I like Leon Botstein as a person (I have heard him discuss music on the radio many times), but I have never agreed with his political instincts. He has an essay about education which I find appalling: Are We Still Making Citizens?
Who is "we," pardner? While attacking straw men, bringing race into a non-racial discussion, and demonizing "individualism", he seems to be arguing for a top-down, one-size-fits-all, centrally-organized system of primary and secondary education in the USA. He suggests that it be oriented ideologically, and claims it would be "for the common good." He is a Bismarckian with that Prussian control attitude towards the masses.
Thus it's a little dissonant to read his views, coming as they are from the president of hippy-dippy, free-spirit, granola-ridden and hugely expensive, and private, Bard College. But maybe it's not odd.

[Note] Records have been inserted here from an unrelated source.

Category: NALCN channel complex subunits
Organism: Homo sapiens
Source: HGNC, mainclass

Members (4):
- NALCN, NALF1, UNC79, UNC80
45. glutamyl-tRNA synthetase (r_0479), EC 6.1.1.17
   ATP + L-glutamate + tRNA(Glu) => AMP + diphosphate + Glu-tRNA(Glu)  (cytoplasm)
   Genes: RHTO_03621 or RHTO_04465 or RHTO_08040
   Note: Included by getModelFromHomology

46. histidinol-phosphate transaminase (r_0538), EC 2.6.1.9
   3-(imidazol-4-yl)-2-oxopropyl dihydrogen phosphate + L-glutamate => 2-oxoglutarate + L-histidinol phosphate  (cytoplasm)
   Genes: RHTO_06254
   Note: Included by getModelFromHomology

47. glutamate synthase (NADH2) (r_0472), EC 1.4.1.14
   2-oxoglutarate + H+ + L-glutamine + NADH => 2 L-glutamate + NAD  (cytoplasm)
   Genes: RHTO_00025
   Note: Included by getModelFromHomology

48. isoleucine transaminase (r_0663), EC 2.6.1.42
   2-oxoglutarate + L-isoleucine <=> (S)-3-methyl-2-oxopentanoate + L-glutamate  (cytoplasm)
   Genes: RHTO_05760 or RHTO_08045
   Note: Included by getModelFromHomology

49. 3-methyl-2-oxopentanoate decarboxylase (r_0064), EC 4.1.1.-, 4.1.1.1, 4.1.1.43, 4.1.1.74
   (S)-3-methyl-2-oxopentanoate + H+ => 2-methylbutanal + CO2  (cytoplasm)
   Genes: RHTO_00098
   Note: Included by getModelFromHomology

50. aldehyde dehydrogenase (2-methylbutanol, NAD) (r_0166), EC 1.1.1.-, 1.1.1.1, 1.1.1.284
   2-methylbutanal + H+ + NADH => 2-methylbutanol + NAD  (cytoplasm)
   Genes: RHTO_03062 or RHTO_03098 or RHTO_03559
   Note: Included by getModelFromHomology

51. aldehyde dehydrogenase (2-methylbutanol, NADP) (r_0168), EC 1.1.1.-, 1.1.1.2
   2-methylbutanal + H+ + NADPH => 2-methylbutanol + NADP(+)  (cytoplasm)
   Genes: RHTO_00641 or RHTO_01922 or RHTO_01930 or RHTO_03963 or RHTO_06555 or RHTO_07249 or RHTO_07889
   Note: Included by getModelFromHomology

52. prephenate dehydrogenase (NADP) (r_0939), EC 1.3.1.13
   NADP(+) + prephenate => 3-(4-hydroxyphenyl)pyruvate + CO2 + NADPH  (cytoplasm)
   Genes: RHTO_05944
   Note: Included by getModelFromHomology

53. tyrosine transaminase (r_1063), EC 2.6.1.39, 2.6.1.57
   3-(4-hydroxyphenyl)pyruvate + L-glutamate <=> 2-oxoglutarate + L-tyrosine  (cytoplasm)
   Genes: RHTO_00143 or RHTO_01136 or RHTO_07034
   Note: Identified by MENECO to produce biomass components

54. L-erythro-4-hydroxyglutamate:2-oxoglutarate aminotransferase (r_0681), EC 2.6.1.1
   2-oxoglutarate + erythro-4-hydroxy-L-glutamic acid => 4-hydroxy-2-oxoglutarate + L-glutamate  (cytoplasm)
   Genes: RHTO_00425 or RHTO_01027
   Note: Included by getModelFromHomology

55. leucine transaminase (r_0699), EC 2.6.1.42
   2-oxoglutarate + L-leucine <=> 4-methyl-2-oxopentanoate + L-glutamate  (cytoplasm)
   Genes: RHTO_05760 or RHTO_08045
   Note: Included by getModelFromHomology

56. 4-methyl-2-oxopentanoate decarboxylase (r_0072), EC 4.1.1.-
   4-methyl-2-oxopentanoate + H+ => 3-methylbutanal + CO2  (cytoplasm)
   Genes: RHTO_00098
   Note: Identified from homology to Yarrowia lipolytica

57. aldehyde dehydrogenase (isoamyl alcohol, NAD) (r_0179), EC 1.1.1.-, 1.1.1.1, 1.1.1.284
   3-methylbutanal + H+ + NADH => isoamylol + NAD  (cytoplasm)
   Genes: RHTO_03062 or RHTO_03098 or RHTO_03559
   Note: Included by getModelFromHomology

58. aldehyde dehydrogenase (isoamyl alcohol, NADP) (r_0181), EC 1.1.1.2
   3-methylbutanal + H+ + NADPH => isoamylol + NADP(+)  (cytoplasm)
   Genes: RHTO_01922 or RHTO_01930 or RHTO_07249 or RHTO_07889
   Note: Included by getModelFromHomology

The project of public education is fundamental to the notion of public goods in America. The restoration of public education seems a precondition for making the public sphere operate properly. Education must be about something more than personal happiness and benefit, economically defined; it has to map out the idea that there is more to the public good than the belief that through some free-market-style calculus of aggregate self-interests, the greatest good for the greatest number will emerge. In other words, public education is about educating the future citizen to consider a common ground in politics that can and will secure a more rewarding notion of personal security and tranquility for all.
I'd bet home schooling drives him nuts. As usual with Liberals, "I know how to deliver your pursuit of happiness and I would like to shove it up your butt." I hate hearing the elites and the experts pontificate about what "we" should do. I'd rather hear myself pontificate about freedom and free choices in life. Even the freedom to apply to the somewhat offbeat Bard College if you want to.